Is that possible? Can a compromise be found? Any notion she must ditch net zero just to save her political leadership would be a deeply flawed answer.
Here’s the question: who might lead a prolonged Coalition campaign against net zero fighting the onslaught from Labor, teals, greens and the progressive establishment branding the opposition as climate deniers? Neither Ley nor David Littleproud would have a hope in hell of prevailing in that political bloodbath.

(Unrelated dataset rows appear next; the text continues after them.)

hsa-miR-543, hsa-miR-544a, hsa-miR-544b, hsa-miR-545-3p, hsa-miR-548aa, hsa-miR-548ac, hsa-miR-548ae-3p, hsa-miR-548ag, hsa-miR-548ah-3p, hsa-miR-548ai, hsa-miR-548aj-3p, hsa-miR-548aj-5p, hsa-miR-548am-3p, hsa-miR-548ap-3p, hsa-miR-548aq-3p, hsa-miR-548as-3p, hsa-miR-548av-3p, hsa-miR-548ba, hsa-miR-548bb-3p, hsa-miR-548c-3p, hsa-miR-548d-3p, hsa-miR-548e-3p, hsa-miR-548g-5p, hsa-miR-548h-3p, hsa-miR-548j-3p,
hsa-miR-548m, hsa-miR-548p, hsa-miR-548t-3p, hsa-miR-548v, hsa-miR-548x-3p, hsa-miR-548x-5p, hsa-miR-548z, hsa-miR-550a-3-5p, hsa-miR-550a-5p, hsa-miR-551b-5p, hsa-miR-552-3p, hsa-miR-5571-5p, hsa-miR-5572, hsa-miR-5579-3p, hsa-miR-558, hsa-miR-5581-3p, hsa-miR-5582-3p, hsa-miR-5584-5p, hsa-miR-5586-3p, hsa-miR-5590-3p, hsa-miR-5591-3p, hsa-miR-561-3p, hsa-miR-561-5p, hsa-miR-562, hsa-miR-567,
hsa-miR-5681a, hsa-miR-5681b, hsa-miR-5683, hsa-miR-5685, hsa-miR-5689, hsa-miR-5694, hsa-miR-5696, hsa-miR-5697, hsa-miR-570-3p, hsa-miR-570-5p, hsa-miR-5701, hsa-miR-5703, hsa-miR-5708, hsa-miR-572, hsa-miR-574-5p, hsa-miR-576-5p, hsa-miR-577, hsa-miR-578, hsa-miR-5787, hsa-miR-581, hsa-miR-582-5p, hsa-miR-583, hsa-miR-589-3p, hsa-miR-590-3p, hsa-miR-590-5p,
hsa-miR-593-3p, hsa-miR-603, hsa-miR-607, hsa-miR-6071, hsa-miR-6074, hsa-miR-6077, hsa-miR-6089, hsa-miR-610, hsa-miR-6124, hsa-miR-614, hsa-miR-615-5p, hsa-miR-616-5p, hsa-miR-619-3p, hsa-miR-619-5p, hsa-miR-623, hsa-miR-629-3p, hsa-miR-633, hsa-miR-637, hsa-miR-638, hsa-miR-639, hsa-miR-641, hsa-miR-642a-3p, hsa-miR-642b-3p, hsa-miR-644a, hsa-miR-645,
hsa-miR-6500-5p, hsa-miR-6501-3p, hsa-miR-6503-5p, hsa-miR-6506-5p, hsa-miR-6508-3p, hsa-miR-6508-5p, hsa-miR-6509-3p, hsa-miR-6509-5p, hsa-miR-651-3p, hsa-miR-6511a-5p, hsa-miR-6512-5p, hsa-miR-6513-5p, hsa-miR-6514-3p, hsa-miR-6515-3p, hsa-miR-652-5p, hsa-miR-654-3p, hsa-miR-655-5p, hsa-miR-657, hsa-miR-660-3p, hsa-miR-663a, hsa-miR-665, hsa-miR-670-3p, hsa-miR-671-5p, hsa-miR-6717-5p, hsa-miR-6721-5p,
hsa-miR-6722-3p, hsa-miR-6727-3p, hsa-miR-6729-3p, hsa-miR-6730-5p, hsa-miR-6731-3p, hsa-miR-6731-5p, hsa-miR-6732-5p, hsa-miR-6734-3p, hsa-miR-6735-5p, hsa-miR-6737-5p, hsa-miR-6740-5p, hsa-miR-6745, hsa-miR-6747-3p, hsa-miR-6749-3p, hsa-miR-6749-5p, hsa-miR-6751-3p, hsa-miR-6752-3p, hsa-miR-6752-5p, hsa-miR-6753-3p, hsa-miR-6753-5p, hsa-miR-6756-3p, hsa-miR-6757-5p, hsa-miR-6758-3p, hsa-miR-6759-5p, hsa-miR-6761-3p,
hsa-miR-6761-5p, hsa-miR-6763-5p, hsa-miR-6764-5p, hsa-miR-6765-3p, hsa-miR-6765-5p, hsa-miR-6768-5p, hsa-miR-6771-3p, hsa-miR-6778-3p, hsa-miR-6778-5p, hsa-miR-6779-5p, hsa-miR-6780a-5p, hsa-miR-6780b-3p, hsa-miR-6783-3p, hsa-miR-6785-5p, hsa-miR-6787-5p, hsa-miR-6788-5p, hsa-miR-6790-5p, hsa-miR-6791-3p, hsa-miR-6793-3p, hsa-miR-6795-5p, hsa-miR-6796-5p, hsa-miR-6798-5p, hsa-miR-6799-5p, hsa-miR-6801-5p, hsa-miR-6802-5p,
hsa-miR-6803-3p, hsa-miR-6804-3p, hsa-miR-6805-5p, hsa-miR-6811-3p, hsa-miR-6812-5p, hsa-miR-6814-5p, hsa-miR-6815-5p, hsa-miR-6816-3p, hsa-miR-6816-5p, hsa-miR-6818-5p, hsa-miR-6819-5p, hsa-miR-6825-3p, hsa-miR-6825-5p, hsa-miR-6826-3p, hsa-miR-6826-5p, hsa-miR-6827-5p, hsa-miR-6828-3p, hsa-miR-6829-3p, hsa-miR-6831-3p, hsa-miR-6831-5p, hsa-miR-6832-3p, hsa-miR-6832-5p, hsa-miR-6833-5p, hsa-miR-6837-5p, hsa-miR-6841-5p,
Organism: Homo sapiens
Source: Enrichr library PFOCR Pathways 2023
Set type: genes read from a pathway figure of a published paper
Resource: https://pfocr.wikipathways.org/

Genes (9):
- IRF3 (interferon regulatory factor 3)
- IRF7 (interferon regulatory factor 7)
- MAL (mal, T cell differentiation protein (MAL blood group))
- SOCS1 (suppressor of cytokine signaling 1)
- SOCS2 (suppressor of cytokine signaling 2)
- SOCS3 (suppressor of cytokine signaling 3)
- SOCS4 (suppressor of cytokine signaling 4)
- SOCS7 (suppressor of cytokine signaling 7)
- TRAF6 (TNF receptor associated factor 6)

Gene list: PMC8045357 F1
Study: PMC8045357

The Liberals, penalised by the Nationals, have got themselves into a real fix – undermining Ley without having an alternative candidate at the ready. The only genuine alternative is Angus Taylor, a reality many conservatives thoroughly reject.
So what does the future hold? Is it ditching net zero, telling Middle Australia it must turn the clock back 20 years on climate policy, brutally overthrowing the party’s first female leader and expecting voters in urban seats to applaud with flowers and votes? But don’t worry, there will be plenty of conservatives assuring you things are playing out just perfectly.
It is time to recall what Anthony Albanese did during the first six months after Labor’s devastating defeat at the 2019 election. Virtually nothing – he bided his time, concealed his hand and made his plans to re-position Labor to the political centre to deny Scott Morrison another negative campaign.